══ Material provided ══

CC (cumbof/muODE): cholesterol degradation to androstenedione I (cholesterol oxidase)
Organism: an organism or community that the file does not name
41 reactions and 3 genes.

- CoA + 3-Oxoadipyl-CoA -> Acetyl-CoA + Succinyl-CoA in the cytosol. Succinyl-CoA:acetyl-CoA C-acyltransferase (EC 2.3.1.16, 2.3.1.9), encoded by CP102277_1_854 or CP102277_1_857.
- Acetyl-CoA + Propionyl-CoA <-> CoA + 2-Methylacetoacetyl-CoA in the cytosol. acetyl-CoA:propanoyl-CoA 2-C-acetyltransferase (EC 2.3.1.16, 2.3.1.9), encoded by CP102277_1_854 or CP102277_1_857.
- Acetyl-CoA + Butyryl-CoA <-> CoA + 3-Oxohexanoyl-CoA in the cytosol. butanoyl-CoA:acetyl-CoA C-butanoyltransferase (EC 2.3.1.16, 2.3.1.9), encoded by CP102277_1_854 or CP102277_1_857.
- NAD + (S)-Hydroxyhexanoyl-CoA <-> H+ + NADH + 3-Oxohexanoyl-CoA in the cytosol. (S)-Hydroxyhexanoyl-CoA:NAD+ oxidoreductase (EC 1.1.1.35), encoded by CP102277_1_859.
- Acetyl-CoA + Octanoyl-CoA <-> CoA + 3-Oxodecanoyl-CoA in the cytosol. Octanoyl-CoA:acetyl-CoA C-acyltransferase (EC 2.3.1.16, 2.3.1.9), encoded by CP102277_1_854 or CP102277_1_857.
- NAD + (S)-Hydroxydecanoyl-CoA <-> H+ + NADH + 3-Oxodecanoyl-CoA in the cytosol. (S)-Hydroxydecanoyl-CoA:NAD+ oxidoreductase (EC 1.1.1.35), encoded by CP102277_1_859.
- Acetyl-CoA + Myristoyl-CoA <-> CoA + 3-Oxopalmitoyl-CoA in the cytosol. myristoyl-CoA:acetylCoA C-myristoyltransferase (EC 2.3.1.16, 2.3.1.9), encoded by CP102277_1_854 or CP102277_1_857.
- NAD + (S)-3-Hydroxyhexadecanoyl-CoA <-> H+ + NADH + 3-Oxopalmitoyl-CoA in the cytosol. (S)-3-Hydroxyhexadecanoyl-CoA:NAD+ oxidoreductase (EC 1.1.1.35), encoded by CP102277_1_859.
- Acetyl-CoA + Decanoyl-CoA <-> CoA + 3-Oxododecanoyl-CoA in the cytosol. Decanoyl-CoA:acetyl-CoA C-acyltransferase (EC 2.3.1.16, 2.3.1.9), encoded by CP102277_1_854 or CP102277_1_857.
- NAD + (S)-3-Hydroxydodecanoyl-CoA <-> H+ + NADH + 3-Oxododecanoyl-CoA in the cytosol. (S)-3-Hydroxydodecanoyl-CoA:NAD+ oxidoreductase (EC 1.1.1.35), encoded by CP102277_1_859.
- Acetyl-CoA + Hexanoyl-CoA <-> CoA + 3-Oxooctanoyl-CoA in the cytosol. Hexanoyl-CoA:acetyl-CoA C-acyltransferase (EC 2.3.1.16, 2.3.1.9), encoded by CP102277_1_854 or CP102277_1_857.
- NAD + (S)-Hydroxyoctanoyl-CoA <-> H+ + NADH + 3-Oxooctanoyl-CoA in the cytosol. (S)-Hydroxyoctanoyl-CoA:NAD+ oxidoreductase (EC 1.1.1.35), encoded by CP102277_1_859.
- CoA + Benzoyl acetyl-CoA <-> H+ + Acetyl-CoA + Benzoyl-CoA in the cytosol. rxn03796 (EC 2.3.1.16, 2.3.1.9), encoded by CP102277_1_854 or CP102277_1_857.
- Acetyl-CoA + Acyl-CoA <-> CoA + 3-Oxoacyl-CoA in the cytosol. Acyl-CoA:acetyl-CoA C-acyltransferase (EC 2.3.1.16, 2.3.1.9), encoded by CP102277_1_854 or CP102277_1_857.
- NAD + (S)-3-Hydroxyacyl-CoA <-> H+ + NADH + 3-Oxoacyl-CoA in the cytosol. (3S)-3-Hydroxyacyl-CoA:NAD+ oxidoreductase (EC 1.1.1.35), encoded by CP102277_1_859.
- Acetyl-CoA + Lauroyl-CoA <-> CoA + 3-Oxotetradecanoyl-CoA in the cytosol. Lauroyl-CoA:acetyl-CoA C-acyltransferase (EC 2.3.1.16, 2.3.1.9), encoded by CP102277_1_854 or CP102277_1_857.
- H+ + NADH + 3-Oxotetradecanoyl-CoA -> NAD + (S)-3-Hydroxytetradecanoyl-CoA in the cytosol. (S)-3-Hydroxytetradecanoyl-CoA:NAD+ oxidoreductase (EC 1.1.1.35), encoded by CP102277_1_859.
- Acetyl-CoA + OPC6-CoA <-> CoA + 3-Oxo-OPC8-CoA in the cytosol. rxn07681 (EC 2.3.1.16, 2.3.1.9), encoded by CP102277_1_854 or CP102277_1_857.
- NAD + 3-Hydroxy-OPC8-CoA <-> H+ + NADH + 3-Oxo-OPC8-CoA in the cytosol. rxn07680 (EC 1.1.1.35), encoded by CP102277_1_859.
- Acetyl-CoA + OPC4-CoA <-> CoA + 3-Oxo-OPC6-CoA in the cytosol. rxn07685 (EC 2.3.1.16, 2.3.1.9), encoded by CP102277_1_854 or CP102277_1_857.
- NAD + 3-Hydroxy-OPC6-CoA <-> H+ + NADH + 3-Oxo-OPC6-CoA in the cytosol. rxn07684 (EC 1.1.1.35), encoded by CP102277_1_859.
- Acetyl-CoA + (+)-7-Isojasmonic acid CoA <-> CoA + 3-Oxo-OPC4-CoA in the cytosol. rxn07689 (EC 2.3.1.16, 2.3.1.9), encoded by CP102277_1_854 or CP102277_1_857.
- NAD + 3-Hydroxy-OPC4-CoA <-> H+ + NADH + 3-Oxo-OPC4-CoA in the cytosol. rxn07688 (EC 1.1.1.35), encoded by CP102277_1_859.
- Acetyl-CoA + (4Z,7Z,10Z,13Z,16Z,19Z)-Docosahexaenoyl-CoA <-> CoA + (6Z,9Z,12Z,15Z,18Z,21Z)-3-Oxotetracosahexa-6,9,12,15,18,21-enoyl-CoA in the cytosol. rxn07727 (EC 2.3.1.16, 2.3.1.9), encoded by CP102277_1_854 or CP102277_1_857.
- Acetyl-CoA + (4Z,7Z,10Z,13Z,16Z)-Docosapentaenoyl-CoA <-> CoA + (6Z,9Z,12Z,15Z,18Z)-3-Oxotetracosapenta-6,9,12,15,18-enoyl-CoA in the cytosol. rxn07743 (EC 2.3.1.16, 2.3.1.9), encoded by CP102277_1_854 or CP102277_1_857.
- CoA + 7-Methyl-3-oxo-6-octenoyl-CoA <-> Acetyl-CoA + 5-Methylhex-4-enoyl-CoA in the cytosol. 7-methyl-3-oxo-6-octenoyl-CoA:acetyl-CoA C-acyltransferase (EC 2.3.1.16, 2.3.1.9), encoded by CP102277_1_854 or CP102277_1_857.
- CoA + 5-Methyl-3-oxo-4-hexenoyl-CoA <-> H+ + Acetyl-CoA + Dimethylacryloyl-CoA in the cytosol. 3-methylcrotonyl-CoA:acetyl-CoA C-acyltransferase (EC 2.3.1.16, 2.3.1.9), encoded by CP102277_1_854 or CP102277_1_857.
- NAD + (S)-3-Hydroxybutyryl-CoA <-> H+ + NADH + Acetoacetyl-CoA in the cytosol. (S)-3-Hydroxybutanoyl-CoA:NAD+ oxidoreductase (EC 1.1.1.35), encoded by CP102277_1_859.
- NAD + 3alpha,7alpha,24-Trihydroxy-5beta-cholestanoyl-CoA <-> H+ + NADH + 3alpha,7alpha-Dihydroxy-5beta-24-oxocholestanoyl-CoA in the cytosol. 3alpha,7alpha,24-trihydroxy-5beta-cholestanoyl-CoA:NAD+ oxidoreductase (EC 1.1.1.35), encoded by CP102277_1_859.
- CoA + 3alpha,7alpha-Dihydroxy-5beta-24-oxocholestanoyl-CoA -> Propionyl-CoA + Chenodeoxyglycocholoyl-CoA in the cytosol. acetyl-CoA C-acyltransferase, putative / 3-ketoacyl-CoA thiolase, putative (EC 2.3.1.16, 2.3.1.9), encoded by CP102277_1_854 or CP102277_1_857.
- Propionyl-CoA + Choloyl-CoA <-> CoA + 3alpha,7alpha,12alpha-Trihydroxy-5beta-24-oxocholestanoyl-CoA in the cytosol. 3alpha,7alpha,12alpha-trihydroxy-5beta-cholanoyl-CoA:propanoyl-CoA C-acyltransferase (EC 2.3.1.176), encoded by CP102277_1_854 or CP102277_1_857.
- NAD + 3alpha,7alpha,12alpha,24-Tetrahydroxy-5beta-cholestanoyl-CoA <-> H+ + NADH + 3alpha,7alpha,12alpha-Trihydroxy-5beta-24-oxocholestanoyl-CoA in the cytosol. 3alpha,7alpha,12alpha,24-tetrahydroxy-5beta-cholestanoyl-CoA:NAD+ oxidoreductase (EC 1.1.1.35), encoded by CP102277_1_859.
- NAD + (24R,25R)-3alpha,7alpha,12alpha,24-Tetrahydroxy-5beta-cholestan-26- oyl-CoA <-> H+ + NADH + 3alpha,7alpha,12alpha-Trihydroxy-5beta-24-oxocholestanoyl-CoA in the cytosol. 3alpha,7alpha,12alpha,24-tetrahydroxy-5beta-cholestanoyl-CoA:NAD+ oxidoreductase (EC 1.1.1.35), encoded by CP102277_1_859.
- Propionyl-CoA + 4,8,12-Trimethyltridecanoyl-CoA <-> CoA + 3-Oxopristanoyl-CoA in the cytosol. 4,8,12-Trimethyltridecanoyl-CoA:propanoyl-CoA C2-4,8,12-trimethyltridecanoyltransferase (EC 2.3.1.176), encoded by CP102277_1_854 or CP102277_1_857.
- Propionyl-CoA + Chenodeoxycholoyl-CoA <-> CoA + 3alpha,7alpha-Dihydroxy-5beta-24-oxocholestanoyl-CoA in the cytosol. Propanoyl-CoA:acetyl-CoA C-acyltransferase (EC 2.3.1.176), encoded by CP102277_1_854 or CP102277_1_857.
- NAD + (Hydroxymethylphenyl)succinyl-CoA <-> H+ + NADH + Benzoylsuccinyl-CoA in the cytosol. (3S)-3-Hydroxyacyl-CoA:NAD+ oxidoreductase (EC 1.1.1.35), encoded by CP102277_1_859.
- H+ + NADH + 3-Oxoadipyl-CoA -> NAD + (3S)-3-Hydroxyadipyl-CoA in the cytosol. (S)-3-hydroxyacyl-CoA:NAD+ oxidoreductase (EC 1.1.1.35), encoded by CP102277_1_859.
- NAD + 3-Hydroxy-5-methylhex-4-enoyl-CoA <-> H+ + NADH + 5-Methyl-3-oxo-4-hexenoyl-CoA in the cytosol. 3-hydroxy-5-methylhex-4-enoyl-CoA:NAD+ oxidoreductase (EC 1.1.1.35), encoded by CP102277_1_859.
- NAD + (S)-3-Hydroxyoctadecanoyl-CoA -> H+ + NADH + 3-Oxostearoyl-CoA in the cytosol. 3-hydroxyacyl-CoA dehydrogenase (3-oxooctadecanoyl-CoA) (EC 1.1.1.35), encoded by CP102277_1_859.
- CoA + 3-Oxostearoyl-CoA -> H+ + Acetyl-CoA + Palmitoyl-CoA in the cytosol. 3-ketoacyl-CoA thiolase (EC 2.3.1.16, 2.3.1.9), encoded by CP102277_1_854 or CP102277_1_857.
- NAD + (2R)-3-hydroxy-2-methylpropanoate <-> H+ + NADH + (2S)-2-methyl-3-oxopropanoate in the cytosol. 3-Hydroxy-2-methylpropanoate:NAD+ oxidoreductase (EC 1.1.1.35), encoded by CP102277_1_859.
419. THMATPeb
   HSh2o [cytosol] + HSatp [cytosol] + HSthm [cytosol] => HSh [cytosol] + HSadp [cytosol] + HSpi [cytosol] + HSthm [boundary]

420. TSTSTERONEGLCteb
   HSh2o [cytosol] + HSatp [cytosol] + HStststeroneglc [cytosol] => HSh [cytosol] + HSadp [cytosol] + HSpi [cytosol] + HStststeroneglc [boundary]

421. UREAtb
   HSurea [boundary] <=> HSurea [cytosol]

422. LACZeb
   HSh2o + HSlcts => HSgal + HSglc-D  (boundary)

423. MLTG1eb
   HSh2o + HSmalttr => HSglc-D + HSmalt  (boundary)

424. NTD4eb
   HSh2o + HScmp => HSpi + HScytd  (boundary)

425. SUCReb
   HSh2o + HSsucr => HSglc-D + HSfru  (boundary)

426. TREHeb
   HSh2o + HStre => 2 HSglc-D  (boundary)

427. H2O2tb
   HSh2o2 [boundary] <=> HSh2o2 [cytosol]

428. O2tb
   HSo2 [boundary] <=> HSo2 [cytosol]

429. SRTNtub
   HSsrtn [boundary] <=> HSsrtn [cytosol]

430. HOMt4b
   HSna1 [boundary] + HShom-L [boundary] => HSna1 [cytosol] + HShom-L [cytosol]

431. INSt5b
   HSins [boundary] + 2 HSna1 [boundary] => 2 HSna1 [cytosol] + HSins [cytosol]

432. METt4b
   HSna1 [boundary] + HSmet-L [boundary] => HSna1 [cytosol] + HSmet-L [cytosol]

433. METyLATtcb
   HSarg-L [cytosol] + HSna1 [boundary] + HSmet-L [boundary] => HSna1 [cytosol] + HSmet-L [cytosol] + HSarg-L [boundary]

434. PROt4b
   HSna1 [boundary] + HSpro-L [boundary] => HSna1 [cytosol] + HSpro-L [cytosol]

435. THMDt4b
   HSna1 [boundary] + HSthymd [boundary] => HSna1 [cytosol] + HSthymd [cytosol]

436. THMDt5b
   2 HSna1 [boundary] + HSthymd [boundary] => 2 HSna1 [cytosol] + HSthymd [cytosol]

437. TRPt4b
   HSna1 [boundary] + HStrp-L [boundary] => HSna1 [cytosol] + HStrp-L [cytosol]

438. TYRt4b
   HSna1 [boundary] + HStyr-L [boundary] => HSna1 [cytosol] + HStyr-L [cytosol]

439. VALt4b
   HSna1 [boundary] + HSval-L [boundary] => HSna1 [cytosol] + HSval-L [cytosol]

440. METILELAT2tcb
   HSile-L [cytosol] + HSmet-L [boundary] => HSmet-L [cytosol] + HSile-L [boundary]

441. TRPILELAT2tcb
   HSile-L [cytosol] + HStrp-L [boundary] => HStrp-L [cytosol] + HSile-L [boundary]

442. TYRILELAT2tcb
   HSile-L [cytosol] + HStyr-L [boundary] => HStyr-L [cytosol] + HSile-L [boundary]

443. VALILELAT2tcb
   HSile-L [cytosol] + HSval-L [boundary] => HSval-L [cytosol] + HSile-L [boundary]

444. CLHCOtexb
   2 HShco3 [cytosol] + HScl [boundary] => HScl [cytosol] + 2 HShco3 [boundary]

445. OXAHCOtexb
   2 HShco3 [cytosol] + HSoxa [boundary] => HSoxa [cytosol] + 2 HShco3 [boundary]

446. CLOXAtex2b
   HSoxa [cytosol] + 2 HScl [boundary] => 2 HScl [cytosol] + HSoxa [boundary]

447. SO4OXAtex2b
   HSoxa [cytosol] + 2 HSso4 [boundary] => 2 HSso4 [cytosol] + HSoxa [boundary]

448. SO4HCOtexb
   2 HShco3 [cytosol] + HSso4 [boundary] => HSso4 [cytosol] + 2 HShco3 [boundary]

449. CLFORtexb
   2 HSfor [cytosol] + HScl [boundary] => HScl [cytosol] + 2 HSfor [boundary]

450. CLFORtex2b
   HSfor [cytosol] + 2 HScl [boundary] => 2 HScl [cytosol] + HSfor [boundary]

451. GGLUCTb
   HSgluala [boundary] => HS5oxpro [cytosol] + HSala-L [cytosol]

452. 2MCITtb
   HS2mcit [cytosol] <=> HS2mcit [boundary]

453. 34DHOXPEGtb
   HS34dhoxpeg [cytosol] <=> HS34dhoxpeg [boundary]

454. 34DHPHEtb
   HS34dhphe [boundary] <=> HS34dhphe [cytosol]

455. 34HPPteb
   HS34hpp [boundary] <=> HS34hpp [cytosol]

456. 3AIBtb
   HS3aib [cytosol] => HS3aib [boundary]

457. 3MLDAtb
   HS3mlda [cytosol] <=> HS3mlda [boundary]

458. 3MOBteb
   HS3mob [boundary] <=> HS3mob [cytosol]

459. 3MOPteb
   HS3mop [boundary] <=> HS3mop [cytosol]

460. 4HDEBRISOQUINEteb
   HS4hdebrisoquine [boundary] <=> HS4hdebrisoquine [cytosol]

461. 4HPRO_LTteb
   HS4hpro-LT [boundary] <=> HS4hpro-LT [mitochondrion]

462. 4MOPteb
   HS4mop [boundary] <=> HS4mop [cytosol]

463. 4MPTNLteb
   HS4mptnl [cytosol] <=> HS4mptnl [boundary]

464. 4MTOLBUTAMIDEteb
   HS4mtolbutamide [boundary] <=> HS4mtolbutamide [cytosol]

465. 4NPHSFteb
   HS4nphsf [boundary] <=> HS4nphsf [cytosol]

466. 4NPHteb
   HS4nph [boundary] <=> HS4nph [cytosol]

467. 5ADTSTSTERONESteb
   HS5adtststerones [cytosol] <=> HS5adtststerones [boundary]

468. 5ADTSTSTERONEteb
   HS5adtststerone [boundary] <=> HS5adtststerone [cytosol]

469. 5HOMEPRAZOLEteb
   HS5homeprazole [boundary] <=> HS5homeprazole [cytosol]

470. 5MTAteb
   HS5mta [boundary] <=> HS5mta [cytosol]

471. 6HTSTSTERONEteb
   HS6htststerone [cytosol] <=> HS6htststerone [boundary]

472. ABTtib
   HSabt [cytosol] => HSabt [boundary]

473. ACALDtb
   HSacald [boundary] <=> HSacald [cytosol]

474. ACGALFUCGALACGALFUC12GAL14ACGLCGALGLUSIDEteb
   HSacgalfucgalacgalfuc12gal14acglcgalgluside_hs [boundary] <=> HSacgalfucgalacgalfuc12gal14acglcgalgluside_hs [cytosol]

475. ACGALFUCGALACGALFUCGALACGLCGAL14ACGLCGALGLUSIDEteb
   HSacgalfucgalacgalfucgalacglcgal14acglcgalgluside_hs [boundary] <=> HSacgalfucgalacgalfucgalacglcgal14acglcgalgluside_hs [cytosol]

476. ACGALtrb
   HSacgal [cytosol] => HSacgal [boundary]

477. ACN13ACNGALGBSIDEteb
   HSacn13acngalgbside_hs [cytosol] <=> HSacn13acngalgbside_hs [boundary]

478. ACN23ACNGALGBSIDEteb
   HSacn23acngalgbside_hs [cytosol] <=> HSacn23acngalgbside_hs [boundary]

═══

Your answer should consist solely of the lines above from the line with "452. 2MCITtb" to the line with "HS4mop [boundary] <=> HS4mop [cytosol]", both included, reproduced exactly.

452. 2MCITtb
   HS2mcit [cytosol] <=> HS2mcit [boundary]

453. 34DHOXPEGtb
   HS34dhoxpeg [cytosol] <=> HS34dhoxpeg [boundary]

454. 34DHPHEtb
   HS34dhphe [boundary] <=> HS34dhphe [cytosol]

455. 34HPPteb
   HS34hpp [boundary] <=> HS34hpp [cytosol]

456. 3AIBtb
   HS3aib [cytosol] => HS3aib [boundary]

457. 3MLDAtb
   HS3mlda [cytosol] <=> HS3mlda [boundary]

458. 3MOBteb
   HS3mob [boundary] <=> HS3mob [cytosol]

459. 3MOPteb
   HS3mop [boundary] <=> HS3mop [cytosol]

460. 4HDEBRISOQUINEteb
   HS4hdebrisoquine [boundary] <=> HS4hdebrisoquine [cytosol]

461. 4HPRO_LTteb
   HS4hpro-LT [boundary] <=> HS4hpro-LT [mitochondrion]

462. 4MOPteb
   HS4mop [boundary] <=> HS4mop [cytosol]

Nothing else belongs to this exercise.